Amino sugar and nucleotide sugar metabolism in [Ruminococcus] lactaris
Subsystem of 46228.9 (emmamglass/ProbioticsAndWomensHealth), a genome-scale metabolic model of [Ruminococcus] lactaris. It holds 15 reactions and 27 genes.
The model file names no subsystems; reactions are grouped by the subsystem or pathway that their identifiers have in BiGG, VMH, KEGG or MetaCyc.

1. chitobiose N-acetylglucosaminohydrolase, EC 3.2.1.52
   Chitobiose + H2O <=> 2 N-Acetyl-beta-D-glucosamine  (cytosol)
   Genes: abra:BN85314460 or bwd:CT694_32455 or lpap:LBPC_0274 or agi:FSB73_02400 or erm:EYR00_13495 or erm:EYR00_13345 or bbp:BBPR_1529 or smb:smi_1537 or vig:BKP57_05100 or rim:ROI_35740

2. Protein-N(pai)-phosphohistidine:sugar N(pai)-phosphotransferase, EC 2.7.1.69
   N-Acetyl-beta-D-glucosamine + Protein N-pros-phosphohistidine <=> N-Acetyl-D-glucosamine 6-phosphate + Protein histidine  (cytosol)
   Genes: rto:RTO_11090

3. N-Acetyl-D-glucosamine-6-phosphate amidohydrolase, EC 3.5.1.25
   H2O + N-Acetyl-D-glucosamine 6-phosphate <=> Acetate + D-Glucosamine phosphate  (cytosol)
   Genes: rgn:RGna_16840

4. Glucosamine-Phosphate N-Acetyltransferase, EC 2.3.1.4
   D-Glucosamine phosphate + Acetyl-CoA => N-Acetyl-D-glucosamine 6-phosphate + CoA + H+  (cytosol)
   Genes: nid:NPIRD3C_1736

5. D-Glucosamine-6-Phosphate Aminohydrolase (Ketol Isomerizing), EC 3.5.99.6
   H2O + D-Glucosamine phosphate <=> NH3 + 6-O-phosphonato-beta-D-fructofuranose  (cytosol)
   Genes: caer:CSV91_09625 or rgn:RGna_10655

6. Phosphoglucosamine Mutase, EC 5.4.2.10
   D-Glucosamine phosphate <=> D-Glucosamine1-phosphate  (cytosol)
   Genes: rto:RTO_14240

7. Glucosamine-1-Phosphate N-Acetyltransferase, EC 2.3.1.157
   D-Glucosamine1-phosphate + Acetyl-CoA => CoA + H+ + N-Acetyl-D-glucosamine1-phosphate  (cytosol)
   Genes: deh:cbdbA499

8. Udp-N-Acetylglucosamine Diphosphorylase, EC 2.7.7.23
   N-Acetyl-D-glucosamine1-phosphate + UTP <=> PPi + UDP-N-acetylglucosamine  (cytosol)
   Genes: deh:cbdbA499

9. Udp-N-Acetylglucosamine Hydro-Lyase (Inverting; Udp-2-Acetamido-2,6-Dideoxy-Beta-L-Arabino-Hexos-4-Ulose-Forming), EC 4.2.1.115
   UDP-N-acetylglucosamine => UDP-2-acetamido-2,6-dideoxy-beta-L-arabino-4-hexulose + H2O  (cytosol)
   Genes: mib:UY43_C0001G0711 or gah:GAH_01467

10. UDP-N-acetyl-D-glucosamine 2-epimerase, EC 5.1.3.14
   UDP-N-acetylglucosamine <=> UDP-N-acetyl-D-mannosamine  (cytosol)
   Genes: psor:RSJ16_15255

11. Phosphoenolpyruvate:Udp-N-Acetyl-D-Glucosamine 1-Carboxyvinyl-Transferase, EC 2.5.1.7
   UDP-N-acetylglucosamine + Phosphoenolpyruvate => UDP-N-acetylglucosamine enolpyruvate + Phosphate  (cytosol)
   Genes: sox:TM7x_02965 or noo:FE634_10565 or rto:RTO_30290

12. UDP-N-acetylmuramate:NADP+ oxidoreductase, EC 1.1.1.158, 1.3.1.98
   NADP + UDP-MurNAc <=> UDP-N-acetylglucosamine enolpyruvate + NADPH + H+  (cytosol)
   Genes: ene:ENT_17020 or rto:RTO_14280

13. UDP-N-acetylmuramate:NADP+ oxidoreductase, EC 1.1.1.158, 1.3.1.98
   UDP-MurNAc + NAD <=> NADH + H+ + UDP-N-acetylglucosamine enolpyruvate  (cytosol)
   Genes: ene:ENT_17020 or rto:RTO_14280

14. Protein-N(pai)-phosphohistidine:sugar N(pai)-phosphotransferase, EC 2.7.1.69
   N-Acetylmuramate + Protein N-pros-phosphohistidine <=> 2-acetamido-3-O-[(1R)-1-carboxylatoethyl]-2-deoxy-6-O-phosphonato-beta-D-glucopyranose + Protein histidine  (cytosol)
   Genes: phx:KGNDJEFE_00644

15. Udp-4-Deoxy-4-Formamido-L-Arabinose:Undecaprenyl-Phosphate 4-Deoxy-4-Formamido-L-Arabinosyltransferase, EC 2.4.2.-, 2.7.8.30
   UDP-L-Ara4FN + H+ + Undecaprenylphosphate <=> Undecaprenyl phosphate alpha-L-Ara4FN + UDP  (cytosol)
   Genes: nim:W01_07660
# # # #
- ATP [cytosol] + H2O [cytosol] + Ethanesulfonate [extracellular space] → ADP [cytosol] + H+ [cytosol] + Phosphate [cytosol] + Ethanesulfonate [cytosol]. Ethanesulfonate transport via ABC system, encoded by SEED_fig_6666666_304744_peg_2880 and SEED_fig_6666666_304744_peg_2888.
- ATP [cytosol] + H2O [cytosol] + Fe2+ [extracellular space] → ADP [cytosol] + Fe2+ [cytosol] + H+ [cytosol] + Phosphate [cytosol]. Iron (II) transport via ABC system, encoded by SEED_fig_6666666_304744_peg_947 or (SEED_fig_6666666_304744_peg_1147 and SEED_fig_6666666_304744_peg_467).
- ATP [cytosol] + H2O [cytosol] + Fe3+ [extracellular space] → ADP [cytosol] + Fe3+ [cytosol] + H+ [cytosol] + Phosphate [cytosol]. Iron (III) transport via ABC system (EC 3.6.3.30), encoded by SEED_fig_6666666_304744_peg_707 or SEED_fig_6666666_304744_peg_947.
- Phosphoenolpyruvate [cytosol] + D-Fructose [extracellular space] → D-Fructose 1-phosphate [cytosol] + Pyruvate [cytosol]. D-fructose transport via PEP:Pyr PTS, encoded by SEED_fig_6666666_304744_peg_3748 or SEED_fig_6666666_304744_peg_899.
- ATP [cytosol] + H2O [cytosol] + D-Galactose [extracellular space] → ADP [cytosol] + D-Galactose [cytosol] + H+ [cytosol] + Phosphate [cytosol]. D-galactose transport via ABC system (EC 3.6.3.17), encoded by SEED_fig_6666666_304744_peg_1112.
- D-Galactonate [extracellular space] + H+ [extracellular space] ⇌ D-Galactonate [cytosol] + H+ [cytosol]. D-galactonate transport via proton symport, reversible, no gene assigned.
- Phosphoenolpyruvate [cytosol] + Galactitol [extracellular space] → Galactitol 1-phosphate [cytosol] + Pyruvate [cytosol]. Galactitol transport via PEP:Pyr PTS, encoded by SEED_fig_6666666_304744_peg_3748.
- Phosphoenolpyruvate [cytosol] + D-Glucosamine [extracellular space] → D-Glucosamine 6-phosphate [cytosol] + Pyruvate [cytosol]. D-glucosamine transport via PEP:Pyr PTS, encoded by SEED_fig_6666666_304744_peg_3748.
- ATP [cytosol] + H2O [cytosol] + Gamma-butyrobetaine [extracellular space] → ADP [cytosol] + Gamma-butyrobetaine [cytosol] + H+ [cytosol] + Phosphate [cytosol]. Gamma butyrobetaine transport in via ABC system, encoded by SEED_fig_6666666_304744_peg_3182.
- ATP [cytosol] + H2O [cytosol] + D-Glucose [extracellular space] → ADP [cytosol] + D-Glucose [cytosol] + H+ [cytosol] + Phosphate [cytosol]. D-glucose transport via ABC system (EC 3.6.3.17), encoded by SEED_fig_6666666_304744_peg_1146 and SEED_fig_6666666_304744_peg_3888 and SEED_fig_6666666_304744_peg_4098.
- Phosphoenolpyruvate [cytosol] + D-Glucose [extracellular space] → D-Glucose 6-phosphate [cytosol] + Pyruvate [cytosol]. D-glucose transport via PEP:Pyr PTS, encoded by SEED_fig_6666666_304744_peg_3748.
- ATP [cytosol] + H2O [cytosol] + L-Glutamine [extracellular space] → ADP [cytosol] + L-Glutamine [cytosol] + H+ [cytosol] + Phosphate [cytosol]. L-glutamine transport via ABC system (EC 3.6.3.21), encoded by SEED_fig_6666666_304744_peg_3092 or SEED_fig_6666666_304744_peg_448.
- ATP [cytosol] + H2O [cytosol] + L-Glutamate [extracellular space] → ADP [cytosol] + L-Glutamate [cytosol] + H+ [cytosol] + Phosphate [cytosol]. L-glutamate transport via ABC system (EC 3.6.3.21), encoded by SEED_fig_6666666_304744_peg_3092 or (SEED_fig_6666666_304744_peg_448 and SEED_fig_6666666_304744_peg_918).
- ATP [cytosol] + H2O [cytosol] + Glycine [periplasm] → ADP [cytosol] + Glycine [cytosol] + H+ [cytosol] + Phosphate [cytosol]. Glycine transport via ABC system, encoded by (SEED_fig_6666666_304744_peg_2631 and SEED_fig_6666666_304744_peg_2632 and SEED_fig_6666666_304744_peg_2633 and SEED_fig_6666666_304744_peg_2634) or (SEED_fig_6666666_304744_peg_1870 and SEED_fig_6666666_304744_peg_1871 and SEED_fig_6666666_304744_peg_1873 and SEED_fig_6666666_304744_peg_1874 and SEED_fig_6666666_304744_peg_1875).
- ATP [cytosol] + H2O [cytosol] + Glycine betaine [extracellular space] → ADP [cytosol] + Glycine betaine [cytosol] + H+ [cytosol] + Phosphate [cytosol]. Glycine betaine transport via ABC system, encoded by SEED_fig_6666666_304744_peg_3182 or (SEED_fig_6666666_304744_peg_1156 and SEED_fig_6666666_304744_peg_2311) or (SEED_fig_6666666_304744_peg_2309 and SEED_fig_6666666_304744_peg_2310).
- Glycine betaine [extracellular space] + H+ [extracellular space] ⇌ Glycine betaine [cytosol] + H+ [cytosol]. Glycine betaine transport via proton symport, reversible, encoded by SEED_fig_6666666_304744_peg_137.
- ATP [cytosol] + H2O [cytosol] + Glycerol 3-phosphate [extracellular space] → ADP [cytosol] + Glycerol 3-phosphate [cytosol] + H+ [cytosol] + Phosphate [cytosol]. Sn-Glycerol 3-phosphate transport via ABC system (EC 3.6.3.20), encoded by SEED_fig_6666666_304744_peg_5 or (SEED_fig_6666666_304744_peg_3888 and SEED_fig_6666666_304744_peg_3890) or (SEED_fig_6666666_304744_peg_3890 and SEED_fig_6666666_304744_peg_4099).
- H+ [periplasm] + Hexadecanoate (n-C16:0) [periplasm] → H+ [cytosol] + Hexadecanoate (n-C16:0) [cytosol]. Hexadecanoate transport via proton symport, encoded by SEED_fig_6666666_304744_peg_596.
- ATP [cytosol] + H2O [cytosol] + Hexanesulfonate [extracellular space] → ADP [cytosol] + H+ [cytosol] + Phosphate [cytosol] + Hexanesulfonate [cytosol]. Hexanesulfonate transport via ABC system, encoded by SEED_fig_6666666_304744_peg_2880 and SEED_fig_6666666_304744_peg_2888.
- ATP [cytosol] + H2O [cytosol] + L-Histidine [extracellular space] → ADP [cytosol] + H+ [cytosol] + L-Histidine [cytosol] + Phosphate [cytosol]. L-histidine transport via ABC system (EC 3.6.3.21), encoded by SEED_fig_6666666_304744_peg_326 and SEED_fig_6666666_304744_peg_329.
# # # #
Instructions to follow -> An exact, complete copy of the lines above from the one with "UDP-L-Ara4FN + H+" through the one with "Genes: nim:W01_07660" is the whole answer.

Reply ->
   UDP-L-Ara4FN + H+ + Undecaprenylphosphate <=> Undecaprenyl phosphate alpha-L-Ara4FN + UDP  (cytosol)
   Genes: nim:W01_07660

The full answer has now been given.